» **GOAL OF THE EXERCISE**:
Nothing but the lines below between the line holding "- D-glucose-6-phosphate <=> beta-D-Glucose" and the line holding "L-Selenocystathionine. O-Phosphorylhomoserine +", inclusive, should appear in the answer, each set down exactly.

++++ RECORDS FOR THIS EXERCISE ++++

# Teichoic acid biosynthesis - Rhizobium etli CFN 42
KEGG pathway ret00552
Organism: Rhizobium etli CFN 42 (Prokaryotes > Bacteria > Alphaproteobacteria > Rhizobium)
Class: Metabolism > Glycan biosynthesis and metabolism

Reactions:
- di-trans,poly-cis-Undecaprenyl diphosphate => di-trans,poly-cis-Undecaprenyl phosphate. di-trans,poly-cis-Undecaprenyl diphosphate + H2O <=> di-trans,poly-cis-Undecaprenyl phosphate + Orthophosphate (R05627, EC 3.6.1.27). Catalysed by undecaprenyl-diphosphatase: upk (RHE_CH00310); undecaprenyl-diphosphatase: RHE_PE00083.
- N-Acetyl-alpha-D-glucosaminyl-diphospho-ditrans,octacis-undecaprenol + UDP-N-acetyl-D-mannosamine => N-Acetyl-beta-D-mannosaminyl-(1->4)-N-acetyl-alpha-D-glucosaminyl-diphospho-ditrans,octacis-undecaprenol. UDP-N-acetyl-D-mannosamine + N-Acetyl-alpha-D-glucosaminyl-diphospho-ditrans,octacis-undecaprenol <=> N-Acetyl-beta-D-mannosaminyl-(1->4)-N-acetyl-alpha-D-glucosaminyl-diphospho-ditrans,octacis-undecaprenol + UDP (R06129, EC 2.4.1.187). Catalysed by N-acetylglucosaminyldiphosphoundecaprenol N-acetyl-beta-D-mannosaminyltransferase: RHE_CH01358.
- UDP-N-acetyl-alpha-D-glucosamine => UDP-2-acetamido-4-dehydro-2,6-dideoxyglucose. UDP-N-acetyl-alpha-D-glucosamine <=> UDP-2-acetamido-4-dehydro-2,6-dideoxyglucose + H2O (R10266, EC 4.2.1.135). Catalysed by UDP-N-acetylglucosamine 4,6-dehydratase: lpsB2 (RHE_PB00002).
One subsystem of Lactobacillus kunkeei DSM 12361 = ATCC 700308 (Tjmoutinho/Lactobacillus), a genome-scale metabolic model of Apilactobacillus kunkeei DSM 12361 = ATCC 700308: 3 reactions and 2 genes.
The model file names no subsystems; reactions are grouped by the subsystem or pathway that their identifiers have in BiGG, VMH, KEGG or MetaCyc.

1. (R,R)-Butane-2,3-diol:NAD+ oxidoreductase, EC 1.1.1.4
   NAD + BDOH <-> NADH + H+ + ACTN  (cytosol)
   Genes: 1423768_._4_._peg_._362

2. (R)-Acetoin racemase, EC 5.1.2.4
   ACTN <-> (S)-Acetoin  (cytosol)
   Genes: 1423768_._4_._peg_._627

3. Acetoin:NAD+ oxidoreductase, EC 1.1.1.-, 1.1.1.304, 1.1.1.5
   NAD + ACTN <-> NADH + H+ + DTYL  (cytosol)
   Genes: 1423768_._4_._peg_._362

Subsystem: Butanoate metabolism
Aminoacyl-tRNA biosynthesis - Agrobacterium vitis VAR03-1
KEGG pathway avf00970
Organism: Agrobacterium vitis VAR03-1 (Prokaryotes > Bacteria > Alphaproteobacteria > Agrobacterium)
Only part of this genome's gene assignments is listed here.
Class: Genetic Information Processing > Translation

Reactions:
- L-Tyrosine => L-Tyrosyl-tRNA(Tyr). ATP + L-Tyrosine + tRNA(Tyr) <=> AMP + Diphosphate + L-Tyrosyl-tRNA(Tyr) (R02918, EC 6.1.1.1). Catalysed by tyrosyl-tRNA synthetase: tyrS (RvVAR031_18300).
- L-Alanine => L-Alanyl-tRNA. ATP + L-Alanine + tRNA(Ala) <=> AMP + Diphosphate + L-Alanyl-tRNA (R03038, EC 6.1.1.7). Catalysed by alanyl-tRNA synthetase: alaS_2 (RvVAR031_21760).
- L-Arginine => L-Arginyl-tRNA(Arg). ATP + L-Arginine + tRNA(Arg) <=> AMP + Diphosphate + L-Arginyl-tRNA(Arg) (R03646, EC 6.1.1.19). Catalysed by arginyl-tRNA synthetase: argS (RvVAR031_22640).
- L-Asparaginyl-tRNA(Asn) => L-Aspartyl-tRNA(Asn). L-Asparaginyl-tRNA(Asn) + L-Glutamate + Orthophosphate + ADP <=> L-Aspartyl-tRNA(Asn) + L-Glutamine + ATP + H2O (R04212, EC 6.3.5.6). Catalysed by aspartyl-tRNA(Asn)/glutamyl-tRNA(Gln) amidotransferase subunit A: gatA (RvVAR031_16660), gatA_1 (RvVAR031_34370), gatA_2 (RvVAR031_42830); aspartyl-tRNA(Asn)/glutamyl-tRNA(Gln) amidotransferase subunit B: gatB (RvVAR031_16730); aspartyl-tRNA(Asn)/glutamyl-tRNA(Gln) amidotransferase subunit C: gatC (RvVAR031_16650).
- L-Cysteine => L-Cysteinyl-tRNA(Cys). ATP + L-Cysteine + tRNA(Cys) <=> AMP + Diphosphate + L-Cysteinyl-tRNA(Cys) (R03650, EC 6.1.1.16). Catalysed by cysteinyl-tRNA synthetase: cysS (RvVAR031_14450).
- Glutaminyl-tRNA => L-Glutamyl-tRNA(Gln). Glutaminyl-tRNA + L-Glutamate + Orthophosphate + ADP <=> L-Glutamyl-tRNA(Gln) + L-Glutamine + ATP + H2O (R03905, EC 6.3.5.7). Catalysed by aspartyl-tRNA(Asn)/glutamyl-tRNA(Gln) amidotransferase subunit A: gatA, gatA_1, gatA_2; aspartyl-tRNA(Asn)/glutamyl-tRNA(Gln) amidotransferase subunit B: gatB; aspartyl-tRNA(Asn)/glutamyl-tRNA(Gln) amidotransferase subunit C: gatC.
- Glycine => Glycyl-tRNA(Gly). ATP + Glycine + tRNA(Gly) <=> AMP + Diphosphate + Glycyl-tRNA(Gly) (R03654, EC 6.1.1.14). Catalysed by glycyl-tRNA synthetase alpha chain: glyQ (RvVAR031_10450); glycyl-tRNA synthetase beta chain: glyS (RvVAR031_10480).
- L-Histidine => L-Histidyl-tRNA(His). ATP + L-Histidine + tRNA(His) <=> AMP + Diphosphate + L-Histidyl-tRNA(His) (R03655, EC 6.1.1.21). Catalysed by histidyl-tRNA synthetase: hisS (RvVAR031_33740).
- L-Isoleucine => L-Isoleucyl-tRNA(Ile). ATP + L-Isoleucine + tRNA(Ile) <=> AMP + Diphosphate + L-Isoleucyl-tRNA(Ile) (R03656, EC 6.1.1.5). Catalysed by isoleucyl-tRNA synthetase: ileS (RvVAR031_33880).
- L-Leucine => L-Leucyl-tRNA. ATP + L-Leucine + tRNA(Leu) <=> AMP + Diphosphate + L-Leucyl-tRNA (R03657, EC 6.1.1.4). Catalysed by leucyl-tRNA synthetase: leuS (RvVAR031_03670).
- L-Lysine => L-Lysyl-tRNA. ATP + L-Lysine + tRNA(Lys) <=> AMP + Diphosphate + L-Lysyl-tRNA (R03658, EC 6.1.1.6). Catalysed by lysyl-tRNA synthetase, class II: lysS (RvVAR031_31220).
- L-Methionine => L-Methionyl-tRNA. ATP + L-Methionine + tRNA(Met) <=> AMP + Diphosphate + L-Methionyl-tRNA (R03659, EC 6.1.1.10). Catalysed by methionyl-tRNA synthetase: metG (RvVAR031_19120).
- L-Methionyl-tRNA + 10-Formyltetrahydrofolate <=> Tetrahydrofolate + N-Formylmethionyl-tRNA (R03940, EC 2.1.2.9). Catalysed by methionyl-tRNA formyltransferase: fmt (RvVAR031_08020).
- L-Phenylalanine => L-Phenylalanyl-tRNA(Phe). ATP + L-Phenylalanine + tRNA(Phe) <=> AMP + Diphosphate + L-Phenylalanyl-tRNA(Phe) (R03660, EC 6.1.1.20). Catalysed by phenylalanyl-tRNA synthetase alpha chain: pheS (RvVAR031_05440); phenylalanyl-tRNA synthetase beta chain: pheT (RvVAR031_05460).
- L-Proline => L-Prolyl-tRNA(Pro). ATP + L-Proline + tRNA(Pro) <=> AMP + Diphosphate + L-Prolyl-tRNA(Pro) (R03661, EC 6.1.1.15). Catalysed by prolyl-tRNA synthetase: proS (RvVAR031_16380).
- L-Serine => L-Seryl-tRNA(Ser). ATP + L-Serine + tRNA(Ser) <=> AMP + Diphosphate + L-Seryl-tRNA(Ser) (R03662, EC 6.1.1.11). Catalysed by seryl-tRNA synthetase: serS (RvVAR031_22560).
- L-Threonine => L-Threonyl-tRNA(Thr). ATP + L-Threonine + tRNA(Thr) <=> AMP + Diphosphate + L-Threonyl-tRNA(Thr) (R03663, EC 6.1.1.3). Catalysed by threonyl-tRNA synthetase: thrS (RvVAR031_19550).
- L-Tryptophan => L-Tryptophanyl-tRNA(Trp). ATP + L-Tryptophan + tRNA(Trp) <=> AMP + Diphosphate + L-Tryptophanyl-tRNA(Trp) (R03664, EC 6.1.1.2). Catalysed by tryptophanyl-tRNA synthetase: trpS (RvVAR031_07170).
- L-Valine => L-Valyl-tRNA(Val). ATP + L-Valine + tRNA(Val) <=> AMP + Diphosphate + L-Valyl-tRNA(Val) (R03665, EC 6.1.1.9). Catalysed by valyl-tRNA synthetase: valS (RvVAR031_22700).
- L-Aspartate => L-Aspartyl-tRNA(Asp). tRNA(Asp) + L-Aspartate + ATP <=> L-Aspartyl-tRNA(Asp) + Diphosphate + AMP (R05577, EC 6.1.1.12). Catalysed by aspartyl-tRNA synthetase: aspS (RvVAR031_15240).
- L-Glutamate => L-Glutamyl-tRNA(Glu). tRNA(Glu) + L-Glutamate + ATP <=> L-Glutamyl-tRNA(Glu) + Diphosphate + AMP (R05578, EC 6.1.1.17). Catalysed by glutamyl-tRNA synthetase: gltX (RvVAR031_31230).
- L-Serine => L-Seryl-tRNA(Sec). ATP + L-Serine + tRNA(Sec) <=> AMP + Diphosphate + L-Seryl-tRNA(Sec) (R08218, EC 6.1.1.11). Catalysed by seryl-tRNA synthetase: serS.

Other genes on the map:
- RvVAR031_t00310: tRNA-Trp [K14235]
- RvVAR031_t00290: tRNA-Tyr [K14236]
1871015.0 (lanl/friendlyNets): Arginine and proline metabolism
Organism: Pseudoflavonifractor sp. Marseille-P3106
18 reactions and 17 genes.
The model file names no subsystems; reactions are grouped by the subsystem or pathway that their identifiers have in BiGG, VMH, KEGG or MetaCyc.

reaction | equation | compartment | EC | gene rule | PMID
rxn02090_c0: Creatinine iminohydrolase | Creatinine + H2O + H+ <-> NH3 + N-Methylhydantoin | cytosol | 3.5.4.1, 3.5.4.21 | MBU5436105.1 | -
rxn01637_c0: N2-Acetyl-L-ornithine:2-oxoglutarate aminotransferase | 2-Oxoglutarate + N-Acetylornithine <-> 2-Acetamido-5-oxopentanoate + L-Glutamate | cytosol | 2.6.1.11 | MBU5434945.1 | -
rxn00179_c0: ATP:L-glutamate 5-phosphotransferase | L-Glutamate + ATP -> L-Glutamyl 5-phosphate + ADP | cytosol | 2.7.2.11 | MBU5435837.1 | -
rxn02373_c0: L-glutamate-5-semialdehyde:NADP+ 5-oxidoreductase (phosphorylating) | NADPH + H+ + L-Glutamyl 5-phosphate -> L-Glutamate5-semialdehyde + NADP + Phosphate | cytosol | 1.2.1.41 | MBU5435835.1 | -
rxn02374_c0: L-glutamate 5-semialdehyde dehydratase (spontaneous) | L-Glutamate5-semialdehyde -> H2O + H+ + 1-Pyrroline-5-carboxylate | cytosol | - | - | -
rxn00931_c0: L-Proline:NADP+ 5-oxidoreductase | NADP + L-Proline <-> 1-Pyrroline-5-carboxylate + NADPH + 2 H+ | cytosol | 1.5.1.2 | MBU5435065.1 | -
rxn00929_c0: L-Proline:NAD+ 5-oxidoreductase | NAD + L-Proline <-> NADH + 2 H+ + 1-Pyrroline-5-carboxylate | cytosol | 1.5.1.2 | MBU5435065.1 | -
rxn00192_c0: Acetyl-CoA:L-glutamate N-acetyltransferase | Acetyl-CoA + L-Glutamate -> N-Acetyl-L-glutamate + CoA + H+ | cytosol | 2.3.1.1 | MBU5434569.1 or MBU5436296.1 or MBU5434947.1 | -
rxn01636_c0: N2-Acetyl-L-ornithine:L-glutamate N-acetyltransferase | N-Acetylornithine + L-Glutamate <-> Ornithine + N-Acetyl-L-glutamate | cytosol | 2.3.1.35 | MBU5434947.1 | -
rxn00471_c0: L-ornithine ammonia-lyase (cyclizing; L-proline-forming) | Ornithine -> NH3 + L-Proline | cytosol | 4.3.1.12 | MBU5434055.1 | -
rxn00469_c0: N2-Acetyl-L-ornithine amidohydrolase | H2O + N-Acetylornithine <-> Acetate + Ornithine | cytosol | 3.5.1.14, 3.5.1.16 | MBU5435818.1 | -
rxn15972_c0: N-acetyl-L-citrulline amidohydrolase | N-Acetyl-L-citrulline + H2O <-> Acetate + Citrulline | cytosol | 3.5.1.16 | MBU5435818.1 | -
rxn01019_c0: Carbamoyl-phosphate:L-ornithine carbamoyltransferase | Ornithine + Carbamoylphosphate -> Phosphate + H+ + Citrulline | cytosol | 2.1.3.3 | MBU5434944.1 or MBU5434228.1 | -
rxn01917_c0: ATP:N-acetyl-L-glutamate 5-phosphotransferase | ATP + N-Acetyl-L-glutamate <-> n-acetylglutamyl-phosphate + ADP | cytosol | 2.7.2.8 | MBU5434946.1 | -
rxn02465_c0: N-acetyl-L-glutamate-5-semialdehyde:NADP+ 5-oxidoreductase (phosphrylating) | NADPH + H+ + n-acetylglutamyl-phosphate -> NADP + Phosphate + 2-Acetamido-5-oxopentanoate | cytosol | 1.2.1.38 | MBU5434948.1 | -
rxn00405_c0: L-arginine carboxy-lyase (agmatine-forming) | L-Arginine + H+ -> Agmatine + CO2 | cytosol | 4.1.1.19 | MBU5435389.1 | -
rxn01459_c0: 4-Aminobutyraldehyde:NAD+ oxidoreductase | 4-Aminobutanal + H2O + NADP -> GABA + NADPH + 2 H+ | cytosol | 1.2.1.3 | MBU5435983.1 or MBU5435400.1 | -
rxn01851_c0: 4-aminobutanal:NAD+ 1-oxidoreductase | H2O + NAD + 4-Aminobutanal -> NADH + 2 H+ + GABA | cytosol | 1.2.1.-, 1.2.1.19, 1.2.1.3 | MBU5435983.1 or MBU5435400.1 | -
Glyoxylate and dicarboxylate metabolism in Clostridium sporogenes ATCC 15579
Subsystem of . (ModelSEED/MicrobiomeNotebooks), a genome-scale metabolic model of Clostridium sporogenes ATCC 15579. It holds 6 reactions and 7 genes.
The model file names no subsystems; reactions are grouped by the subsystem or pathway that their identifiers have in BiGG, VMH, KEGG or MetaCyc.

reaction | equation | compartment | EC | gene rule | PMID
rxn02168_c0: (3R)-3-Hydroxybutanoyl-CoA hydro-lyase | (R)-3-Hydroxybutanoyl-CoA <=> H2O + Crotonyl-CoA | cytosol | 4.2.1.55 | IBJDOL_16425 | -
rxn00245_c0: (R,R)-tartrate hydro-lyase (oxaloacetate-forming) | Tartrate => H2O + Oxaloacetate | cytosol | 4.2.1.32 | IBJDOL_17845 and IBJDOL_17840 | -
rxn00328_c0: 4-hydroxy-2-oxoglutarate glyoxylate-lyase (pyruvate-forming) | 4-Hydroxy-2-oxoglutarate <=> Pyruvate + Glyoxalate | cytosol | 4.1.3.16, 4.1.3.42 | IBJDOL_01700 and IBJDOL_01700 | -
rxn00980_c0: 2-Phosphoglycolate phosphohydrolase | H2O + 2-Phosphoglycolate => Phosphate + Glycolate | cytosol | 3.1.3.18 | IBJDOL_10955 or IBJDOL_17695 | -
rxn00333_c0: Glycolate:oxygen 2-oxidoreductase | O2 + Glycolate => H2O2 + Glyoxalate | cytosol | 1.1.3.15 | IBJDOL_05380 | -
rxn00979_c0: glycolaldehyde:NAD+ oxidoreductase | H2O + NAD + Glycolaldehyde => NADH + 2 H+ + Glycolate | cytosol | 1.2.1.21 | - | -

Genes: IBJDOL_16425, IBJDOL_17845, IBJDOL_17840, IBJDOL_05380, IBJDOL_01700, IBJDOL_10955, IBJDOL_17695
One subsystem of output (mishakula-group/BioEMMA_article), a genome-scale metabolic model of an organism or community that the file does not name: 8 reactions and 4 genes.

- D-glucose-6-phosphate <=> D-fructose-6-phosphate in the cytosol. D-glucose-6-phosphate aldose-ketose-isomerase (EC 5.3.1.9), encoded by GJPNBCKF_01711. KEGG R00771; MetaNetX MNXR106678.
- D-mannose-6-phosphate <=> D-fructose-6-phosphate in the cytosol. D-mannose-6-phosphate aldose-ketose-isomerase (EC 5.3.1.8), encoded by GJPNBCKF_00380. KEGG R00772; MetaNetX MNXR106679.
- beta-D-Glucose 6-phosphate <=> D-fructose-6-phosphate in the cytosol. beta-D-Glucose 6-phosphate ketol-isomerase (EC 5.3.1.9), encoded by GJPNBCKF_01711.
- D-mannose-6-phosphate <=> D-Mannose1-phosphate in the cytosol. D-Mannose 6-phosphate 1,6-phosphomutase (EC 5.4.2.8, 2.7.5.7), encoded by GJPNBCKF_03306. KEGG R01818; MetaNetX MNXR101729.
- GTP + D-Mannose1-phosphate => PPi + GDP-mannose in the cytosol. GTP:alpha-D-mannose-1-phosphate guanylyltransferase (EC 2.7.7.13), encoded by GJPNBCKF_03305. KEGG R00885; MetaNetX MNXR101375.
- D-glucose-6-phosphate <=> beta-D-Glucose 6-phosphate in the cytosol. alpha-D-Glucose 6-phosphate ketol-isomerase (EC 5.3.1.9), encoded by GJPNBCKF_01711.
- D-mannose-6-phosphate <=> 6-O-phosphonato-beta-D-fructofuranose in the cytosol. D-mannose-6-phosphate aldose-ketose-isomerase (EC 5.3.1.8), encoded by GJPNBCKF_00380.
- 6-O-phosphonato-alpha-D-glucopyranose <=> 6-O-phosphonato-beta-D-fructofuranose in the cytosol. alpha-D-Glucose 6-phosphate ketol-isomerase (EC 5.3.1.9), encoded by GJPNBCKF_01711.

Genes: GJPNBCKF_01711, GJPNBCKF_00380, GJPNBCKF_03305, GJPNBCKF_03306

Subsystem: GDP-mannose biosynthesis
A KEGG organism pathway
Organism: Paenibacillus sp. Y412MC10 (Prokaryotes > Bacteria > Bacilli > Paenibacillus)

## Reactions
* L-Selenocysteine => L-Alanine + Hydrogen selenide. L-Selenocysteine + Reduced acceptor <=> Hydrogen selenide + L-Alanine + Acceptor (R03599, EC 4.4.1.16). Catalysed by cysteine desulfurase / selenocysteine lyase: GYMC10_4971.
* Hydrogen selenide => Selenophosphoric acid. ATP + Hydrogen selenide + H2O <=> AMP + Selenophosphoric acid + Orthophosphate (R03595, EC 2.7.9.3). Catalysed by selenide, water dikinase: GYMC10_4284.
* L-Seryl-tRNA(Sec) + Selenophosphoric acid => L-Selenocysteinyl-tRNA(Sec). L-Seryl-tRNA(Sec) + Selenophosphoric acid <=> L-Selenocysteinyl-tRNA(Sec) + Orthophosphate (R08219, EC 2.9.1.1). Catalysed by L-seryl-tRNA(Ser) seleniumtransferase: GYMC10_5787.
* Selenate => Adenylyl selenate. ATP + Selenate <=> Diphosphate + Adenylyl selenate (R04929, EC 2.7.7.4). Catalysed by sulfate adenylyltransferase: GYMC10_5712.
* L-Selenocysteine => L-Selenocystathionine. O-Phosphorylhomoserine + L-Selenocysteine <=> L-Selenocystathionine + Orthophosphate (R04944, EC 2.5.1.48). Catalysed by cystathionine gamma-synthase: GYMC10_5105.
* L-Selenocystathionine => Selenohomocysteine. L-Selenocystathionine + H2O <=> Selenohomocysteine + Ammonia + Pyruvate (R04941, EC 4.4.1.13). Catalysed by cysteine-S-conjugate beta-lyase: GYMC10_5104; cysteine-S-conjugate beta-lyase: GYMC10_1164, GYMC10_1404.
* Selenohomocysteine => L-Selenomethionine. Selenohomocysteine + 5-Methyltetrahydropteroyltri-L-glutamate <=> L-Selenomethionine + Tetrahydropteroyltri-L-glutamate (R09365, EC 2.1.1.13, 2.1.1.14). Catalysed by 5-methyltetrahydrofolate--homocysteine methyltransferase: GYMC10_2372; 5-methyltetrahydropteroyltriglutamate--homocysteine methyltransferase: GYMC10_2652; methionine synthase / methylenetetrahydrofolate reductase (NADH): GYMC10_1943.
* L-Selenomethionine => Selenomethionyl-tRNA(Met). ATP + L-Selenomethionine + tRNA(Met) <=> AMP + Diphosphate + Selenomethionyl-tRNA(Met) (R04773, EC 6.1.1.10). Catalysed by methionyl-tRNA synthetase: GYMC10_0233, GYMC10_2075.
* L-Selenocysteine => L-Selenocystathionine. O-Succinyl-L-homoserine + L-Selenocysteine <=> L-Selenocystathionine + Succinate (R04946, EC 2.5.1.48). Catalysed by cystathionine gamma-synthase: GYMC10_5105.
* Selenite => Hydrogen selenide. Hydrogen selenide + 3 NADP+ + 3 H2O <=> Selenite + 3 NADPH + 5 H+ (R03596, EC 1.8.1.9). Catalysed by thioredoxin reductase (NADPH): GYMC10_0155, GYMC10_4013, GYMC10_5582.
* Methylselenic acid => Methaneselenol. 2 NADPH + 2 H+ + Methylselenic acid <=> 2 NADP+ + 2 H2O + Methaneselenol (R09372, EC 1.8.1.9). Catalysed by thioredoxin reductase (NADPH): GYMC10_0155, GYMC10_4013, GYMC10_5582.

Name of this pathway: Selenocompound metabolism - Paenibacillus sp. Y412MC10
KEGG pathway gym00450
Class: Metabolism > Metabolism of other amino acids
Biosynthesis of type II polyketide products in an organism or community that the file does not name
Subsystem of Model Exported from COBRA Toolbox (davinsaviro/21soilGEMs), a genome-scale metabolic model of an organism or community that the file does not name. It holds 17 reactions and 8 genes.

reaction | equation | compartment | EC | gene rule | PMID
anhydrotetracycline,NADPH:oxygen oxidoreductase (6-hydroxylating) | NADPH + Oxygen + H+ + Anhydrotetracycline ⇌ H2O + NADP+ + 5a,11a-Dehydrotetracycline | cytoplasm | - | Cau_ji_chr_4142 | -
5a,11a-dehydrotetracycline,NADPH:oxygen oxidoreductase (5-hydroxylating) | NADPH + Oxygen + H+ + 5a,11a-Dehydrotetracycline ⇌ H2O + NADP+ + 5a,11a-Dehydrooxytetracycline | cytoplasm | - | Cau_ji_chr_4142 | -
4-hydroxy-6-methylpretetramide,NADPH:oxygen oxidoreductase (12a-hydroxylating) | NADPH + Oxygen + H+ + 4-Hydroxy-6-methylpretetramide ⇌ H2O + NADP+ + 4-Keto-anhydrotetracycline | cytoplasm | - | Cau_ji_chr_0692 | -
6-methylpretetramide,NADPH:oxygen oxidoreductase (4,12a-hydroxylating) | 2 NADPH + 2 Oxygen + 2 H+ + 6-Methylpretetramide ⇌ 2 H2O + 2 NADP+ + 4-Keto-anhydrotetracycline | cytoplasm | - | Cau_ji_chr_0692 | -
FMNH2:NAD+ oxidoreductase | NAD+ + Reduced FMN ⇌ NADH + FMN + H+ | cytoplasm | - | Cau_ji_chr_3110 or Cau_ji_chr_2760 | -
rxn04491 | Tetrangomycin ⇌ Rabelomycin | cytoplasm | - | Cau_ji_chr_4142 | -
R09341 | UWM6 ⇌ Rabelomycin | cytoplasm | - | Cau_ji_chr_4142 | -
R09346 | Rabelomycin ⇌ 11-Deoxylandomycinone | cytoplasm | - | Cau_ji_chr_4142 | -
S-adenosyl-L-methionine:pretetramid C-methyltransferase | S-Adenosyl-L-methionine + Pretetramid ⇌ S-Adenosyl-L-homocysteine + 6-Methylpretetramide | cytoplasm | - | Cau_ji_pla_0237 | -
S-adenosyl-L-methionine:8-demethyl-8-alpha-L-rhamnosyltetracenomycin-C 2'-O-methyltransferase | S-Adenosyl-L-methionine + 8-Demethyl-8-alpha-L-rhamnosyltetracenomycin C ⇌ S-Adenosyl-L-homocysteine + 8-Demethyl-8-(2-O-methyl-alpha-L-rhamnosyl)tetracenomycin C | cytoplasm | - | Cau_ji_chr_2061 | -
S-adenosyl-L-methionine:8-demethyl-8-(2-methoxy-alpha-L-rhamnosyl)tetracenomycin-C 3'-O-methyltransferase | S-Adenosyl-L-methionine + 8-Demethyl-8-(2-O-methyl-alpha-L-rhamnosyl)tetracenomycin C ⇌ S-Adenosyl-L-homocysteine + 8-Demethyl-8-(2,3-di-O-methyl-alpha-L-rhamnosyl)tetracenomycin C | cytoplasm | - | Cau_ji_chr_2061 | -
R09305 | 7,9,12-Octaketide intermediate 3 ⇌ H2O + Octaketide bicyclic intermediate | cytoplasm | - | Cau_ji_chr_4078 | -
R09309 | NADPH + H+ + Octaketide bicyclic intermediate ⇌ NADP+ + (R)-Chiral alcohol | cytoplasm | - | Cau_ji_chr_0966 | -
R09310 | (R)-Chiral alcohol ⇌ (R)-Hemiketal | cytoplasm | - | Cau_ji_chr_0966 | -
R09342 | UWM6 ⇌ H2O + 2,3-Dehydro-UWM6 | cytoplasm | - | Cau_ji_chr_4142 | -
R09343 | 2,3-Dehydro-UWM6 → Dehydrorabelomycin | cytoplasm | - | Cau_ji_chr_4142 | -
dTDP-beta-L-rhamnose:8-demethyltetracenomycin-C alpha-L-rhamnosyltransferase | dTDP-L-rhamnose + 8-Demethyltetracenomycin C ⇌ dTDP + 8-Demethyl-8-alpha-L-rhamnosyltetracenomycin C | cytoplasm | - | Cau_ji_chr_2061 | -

++++

» **SOLUTION TO THE EXERCISE**:
- D-glucose-6-phosphate <=> beta-D-Glucose 6-phosphate in the cytosol. alpha-D-Glucose 6-phosphate ketol-isomerase (EC 5.3.1.9), encoded by GJPNBCKF_01711.
- D-mannose-6-phosphate <=> 6-O-phosphonato-beta-D-fructofuranose in the cytosol. D-mannose-6-phosphate aldose-ketose-isomerase (EC 5.3.1.8), encoded by GJPNBCKF_00380.
- 6-O-phosphonato-alpha-D-glucopyranose <=> 6-O-phosphonato-beta-D-fructofuranose in the cytosol. alpha-D-Glucose 6-phosphate ketol-isomerase (EC 5.3.1.9), encoded by GJPNBCKF_01711.

Genes: GJPNBCKF_01711, GJPNBCKF_00380, GJPNBCKF_03305, GJPNBCKF_03306

Subsystem: GDP-mannose biosynthesis
A KEGG organism pathway
Organism: Paenibacillus sp. Y412MC10 (Prokaryotes > Bacteria > Bacilli > Paenibacillus)

## Reactions
* L-Selenocysteine => L-Alanine + Hydrogen selenide. L-Selenocysteine + Reduced acceptor <=> Hydrogen selenide + L-Alanine + Acceptor (R03599, EC 4.4.1.16). Catalysed by cysteine desulfurase / selenocysteine lyase: GYMC10_4971.
* Hydrogen selenide => Selenophosphoric acid. ATP + Hydrogen selenide + H2O <=> AMP + Selenophosphoric acid + Orthophosphate (R03595, EC 2.7.9.3). Catalysed by selenide, water dikinase: GYMC10_4284.
* L-Seryl-tRNA(Sec) + Selenophosphoric acid => L-Selenocysteinyl-tRNA(Sec). L-Seryl-tRNA(Sec) + Selenophosphoric acid <=> L-Selenocysteinyl-tRNA(Sec) + Orthophosphate (R08219, EC 2.9.1.1). Catalysed by L-seryl-tRNA(Ser) seleniumtransferase: GYMC10_5787.
* Selenate => Adenylyl selenate. ATP + Selenate <=> Diphosphate + Adenylyl selenate (R04929, EC 2.7.7.4). Catalysed by sulfate adenylyltransferase: GYMC10_5712.
* L-Selenocysteine => L-Selenocystathionine. O-Phosphorylhomoserine + L-Selenocysteine <=> L-Selenocystathionine + Orthophosphate (R04944, EC 2.5.1.48). Catalysed by cystathionine gamma-synthase: GYMC10_5105.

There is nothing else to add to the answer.